Down to a "night time only" status.
19. Make new friends (necessary!), but keep the old. (One is silver and the other gold)
I have some GREAT new friends. I call them my roommates.
20. Go on at least one date... it can't be that hard....
Well hey there. I've gone on... 5? And one of them was when I ASKED. I think I get bonus points for that.
21. Keep up with my blog.
Finally, something I ABSOLUTELY did.
22. Help my neighbor write her personal history over the summer.
Oh... forgot about that one.
 23. Do the best I can with whatever comes my way, but don't freak out about thinks that I have no control over.
Better than last year. 
24. Go to the Temple at least 13 times this year.
I really should have counted. But I know I fell short.
25. Be more kind. Be more tolerant. Be more certain. Be myself... but better.
Probably.

 So there are the stats. But. um. What does it mean?
Well. I got a lot done. Even when I fail at completely fulfilling some grand plan... I usually have something good to show for it.

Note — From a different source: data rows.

microRNA set: GO0016567 protein ubiquitination
Species: Homo sapiens
Database: miEAA, miRWalk GO mature

microRNAs (176):
hsa-let-7a-3p, hsa-let-7a-5p, hsa-let-7b, hsa-let-7b-5p, hsa-let-7c-5p, hsa-let-7d-5p, hsa-let-7e-5p, hsa-let-7g-5p, hsa-let-7i-5p, hsa-miR-1-3p, hsa-miR-100-5p, hsa-miR-101-3p, hsa-miR-103a-3p, hsa-miR-106a-5p, hsa-miR-106b-5p, hsa-miR-107, hsa-miR-10a-5p, hsa-miR-10b-5p, hsa-miR-1180-3p, hsa-miR-122-5p, hsa-miR-1226-3p, hsa-miR-1229-3p, hsa-miR-124-3p, hsa-miR-125a-5p, hsa-miR-125b-5p,
hsa-miR-1260b, hsa-miR-128-3p, hsa-miR-1296-5p, hsa-miR-1301-3p, hsa-miR-130b-3p, hsa-miR-132-3p, hsa-miR-138-5p, hsa-miR-140-3p, hsa-miR-141-3p, hsa-miR-142-3p, hsa-miR-143-3p, hsa-miR-145-5p, hsa-miR-146a-5p, hsa-miR-146b-5p, hsa-miR-148a-3p, hsa-miR-148b-3p, hsa-miR-149-3p, hsa-miR-149-5p, hsa-miR-151a-3p, hsa-miR-151a-5p, hsa-miR-155-5p, hsa-miR-15a-5p, hsa-miR-15b-5p, hsa-miR-16-5p, hsa-miR-17-3p,
hsa-miR-17-5p, hsa-miR-181a-5p, hsa-miR-181b-5p, hsa-miR-181c-5p, hsa-miR-182-5p, hsa-miR-183-5p, hsa-miR-185-5p, hsa-miR-186-5p, hsa-miR-188-5p, hsa-miR-18a-3p, hsa-miR-18a-5p, hsa-miR-18b-5p, hsa-miR-192-5p, hsa-miR-193b-3p, hsa-miR-194-5p, hsa-miR-195-5p, hsa-miR-196a-5p, hsa-miR-196b-5p, hsa-miR-197-3p, hsa-miR-199a-5p, hsa-miR-19a-3p, hsa-miR-19b-3p, hsa-miR-200a-3p, hsa-miR-200b-3p, hsa-miR-200c-3p,
hsa-miR-203a-3p, hsa-miR-204-5p, hsa-miR-20a-5p, hsa-miR-20b-5p, hsa-miR-21-5p, hsa-miR-210-3p, hsa-miR-212-3p, hsa-miR-215-5p, hsa-miR-216a-5p, hsa-miR-217-5p, hsa-miR-218-5p, hsa-miR-221-3p, hsa-miR-222-3p, hsa-miR-223-3p, hsa-miR-23b-3p, hsa-miR-24-3p, hsa-miR-25-3p, hsa-miR-26a-5p, hsa-miR-26b-5p, hsa-miR-27a-3p, hsa-miR-27b-3p, hsa-miR-28-5p, hsa-miR-296-3p, hsa-miR-29c-3p, hsa-miR-302a-3p,
hsa-miR-302b-3p, hsa-miR-302c-3p, hsa-miR-302d-3p, hsa-miR-30a-5p, hsa-miR-30b-5p, hsa-miR-30c-5p, hsa-miR-31-5p, hsa-miR-32-5p, hsa-miR-320a-3p, hsa-miR-320b, hsa-miR-324-3p, hsa-miR-324-5p, hsa-miR-326, hsa-miR-328-3p, hsa-miR-330-5p, hsa-miR-331-3p, hsa-miR-335-5p, hsa-miR-339-5p, hsa-miR-33a-5p, hsa-miR-340-5p, hsa-miR-346, hsa-miR-34a-5p, hsa-miR-361-3p, hsa-miR-361-5p, hsa-miR-365a-3p,
hsa-miR-373-3p, hsa-miR-375-3p, hsa-miR-378a-3p, hsa-miR-3929, hsa-miR-421, hsa-miR-423-3p, hsa-miR-423-5p, hsa-miR-424-5p, hsa-miR-425-3p, hsa-miR-425-5p, hsa-miR-429, hsa-miR-4326, hsa-miR-449a, hsa-miR-449b-5p, hsa-miR-450a-5p, hsa-miR-451a, hsa-miR-455-3p, hsa-miR-455-5p, hsa-miR-484, hsa-miR-500a-3p, hsa-miR-503-5p, hsa-miR-504-5p, hsa-miR-505-3p, hsa-miR-505-5p, hsa-miR-532-3p,
hsa-miR-574-3p, hsa-miR-590-3p, hsa-miR-605-5p, hsa-miR-615-3p, hsa-miR-671-5p, hsa-miR-7-5p, hsa-miR-744-5p, hsa-miR-760, hsa-miR-769-5p, hsa-miR-874-3p, hsa-miR-877-3p, hsa-miR-877-5p, hsa-miR-9-5p, hsa-miR-92a-1-5p, hsa-miR-92a-3p, hsa-miR-92b-3p, hsa-miR-93-3p, hsa-miR-93-5p, hsa-miR-935, hsa-miR-937-3p, hsa-miR-941, hsa-miR-96-5p, hsa-miR-98-5p, hsa-miR-99a-5p, hsa-miR-99b-3p,
hsa-miR-99b-5p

So. Here are some of my favorite results.
(Everything I've written for this year is labeled "Words")
Books of Blake
Literary Mash
Time is a legal tender
Abandoned
Easter
A day without sunrise
En Memorium
Anticipated Eulogy
packing up the past
A life well lived
Eliza Dear
Faithful as a fangirl
The Husband List
wandering waywardly
Creation calls
A five minute storm
White Crayon
I did not forget
Farewell to Young

2013 has been good to me in so many ways. I'm sad to see it go.
2014 is frighteningly unknown.
But it's not like I have a choice in the matter, so it's time to gear up for another year.